Data extracted from a collection –

SRR9219937.asm1 (Gibbons-Lab/2021_microbiome_course_data): Alanine and Aspartate Metabolism
Organism: an organism or community that the file does not name
10 reactions and 19 genes.
The model file names no subsystems; reactions are grouped by the subsystem or pathway that their identifiers have in BiGG, VMH, KEGG or MetaCyc.

- L-Alanine <-> D-Alanine in the cytosol. Alanine racemase (EC 5.1.1.1), encoded by k141_194_100 or k141_216_71 or k141_52_26. Rhea 20249, 20250; KEGG R00401; MetaNetX MNXR95693.
- D-Alanine + FAD + H2O -> FADH2 + Ammonium + Pyruvate in the cytosol. D-Amino acid dehydrogenase (EC 1.4.99.1), encoded by k141_52_25. MetaNetX MNXR97073.
- 2-Oxoglutarate + L-Alanine <-> L-Glutamate + Pyruvate in the cytosol. L-alanine transaminase (EC 2.6.1.2), encoded by k141_176_14 or k141_176_86 or k141_18_20. Rhea 19453, 19454; KEGG R00258; MetaNetX MNXR95698.
- 2-Oxoglutarate + L-Aspartate <-> L-Glutamate + Oxaloacetate in the cytosol. Aspartate transaminase (EC 2.6.1.1), encoded by k141_102_45 or k141_176_14 or k141_176_86 or k141_18_20 or k141_216_70 or k141_220_32 or k141_38_111. Rhea 21824, 21825; KEGG R00355; MetaNetX MNXR96079.
- L-Asparagine + H2O -> L-Aspartate + Ammonium in the periplasm. L-asparaginase (EC 3.5.1.1, 3.5.1.38, 3.5.5.4), encoded by k141_122_2 or k141_180_30. Rhea 21016, 21017; KEGG R00485; MetaNetX MNXR96056.
- L-Asparagine + H2O -> L-Aspartate + Ammonium in the cytosol. L-asparaginase (EC 3.5.1.1, 3.5.1.38, 3.5.5.4), encoded by k141_112_33 or k141_122_2 or k141_180_30 or k141_23_46. Rhea 21016, 21017; KEGG R00485; MetaNetX MNXR96056.
- L-Aspartate + ATP + L-Glutamine + H2O -> AMP + L-Asparagine + L-Glutamate + H+ + Diphosphate in the cytosol. Asparagine synthase (glutamine-hydrolysing) (EC 6.3.5.4), encoded by k141_18_83 or k141_23_46. Rhea 12228, 12229; KEGG R00578; MetaNetX MNXR96059.
- L-Aspartate + ATP + Ammonium -> AMP + L-Asparagine + H+ + Diphosphate in the cytosol. Asparagine synthetase (EC 6.3.1.1, 6.3.5.4), encoded by k141_122_2 or k141_17_29 or k141_18_83. Rhea 11372, 11373; KEGG R00483; MetaNetX MNXR96060.
- L-Aspartate + H2O + O2 -> Hydrogen peroxide + Ammonium + Oxaloacetate in the cytosol. L-aspartate oxidase (EC 1.4.3.16, 1.4.3.2), encoded by k141_200_26. Rhea 19025, 19026; KEGG R00357; MetaNetX MNXR96088.
- L-Aspartate -> Fumarate + Ammonium in the cytosol. L-aspartase (EC 4.3.1.1), encoded by k141_106_20. Rhea 16601, 16602; KEGG R00490; MetaNetX MNXR96099.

Exercise – Could you restate, word for word, the lines above from the one with "- D-Alanine +" to the one with "- L-Aspartate + ATP + Ammonium", both included?

Answer below –
- D-Alanine + FAD + H2O -> FADH2 + Ammonium + Pyruvate in the cytosol. D-Amino acid dehydrogenase (EC 1.4.99.1), encoded by k141_52_25. MetaNetX MNXR97073.
- 2-Oxoglutarate + L-Alanine <-> L-Glutamate + Pyruvate in the cytosol. L-alanine transaminase (EC 2.6.1.2), encoded by k141_176_14 or k141_176_86 or k141_18_20. Rhea 19453, 19454; KEGG R00258; MetaNetX MNXR95698.
- 2-Oxoglutarate + L-Aspartate <-> L-Glutamate + Oxaloacetate in the cytosol. Aspartate transaminase (EC 2.6.1.1), encoded by k141_102_45 or k141_176_14 or k141_176_86 or k141_18_20 or k141_216_70 or k141_220_32 or k141_38_111. Rhea 21824, 21825; KEGG R00355; MetaNetX MNXR96079.
- L-Asparagine + H2O -> L-Aspartate + Ammonium in the periplasm. L-asparaginase (EC 3.5.1.1, 3.5.1.38, 3.5.5.4), encoded by k141_122_2 or k141_180_30. Rhea 21016, 21017; KEGG R00485; MetaNetX MNXR96056.
- L-Asparagine + H2O -> L-Aspartate + Ammonium in the cytosol. L-asparaginase (EC 3.5.1.1, 3.5.1.38, 3.5.5.4), encoded by k141_112_33 or k141_122_2 or k141_180_30 or k141_23_46. Rhea 21016, 21017; KEGG R00485; MetaNetX MNXR96056.
- L-Aspartate + ATP + L-Glutamine + H2O -> AMP + L-Asparagine + L-Glutamate + H+ + Diphosphate in the cytosol. Asparagine synthase (glutamine-hydrolysing) (EC 6.3.5.4), encoded by k141_18_83 or k141_23_46. Rhea 12228, 12229; KEGG R00578; MetaNetX MNXR96059.
- L-Aspartate + ATP + Ammonium -> AMP + L-Asparagine + H+ + Diphosphate in the cytosol. Asparagine synthetase (EC 6.3.1.1, 6.3.5.4), encoded by k141_122_2 or k141_17_29 or k141_18_83. Rhea 11372, 11373; KEGG R00483; MetaNetX MNXR96060.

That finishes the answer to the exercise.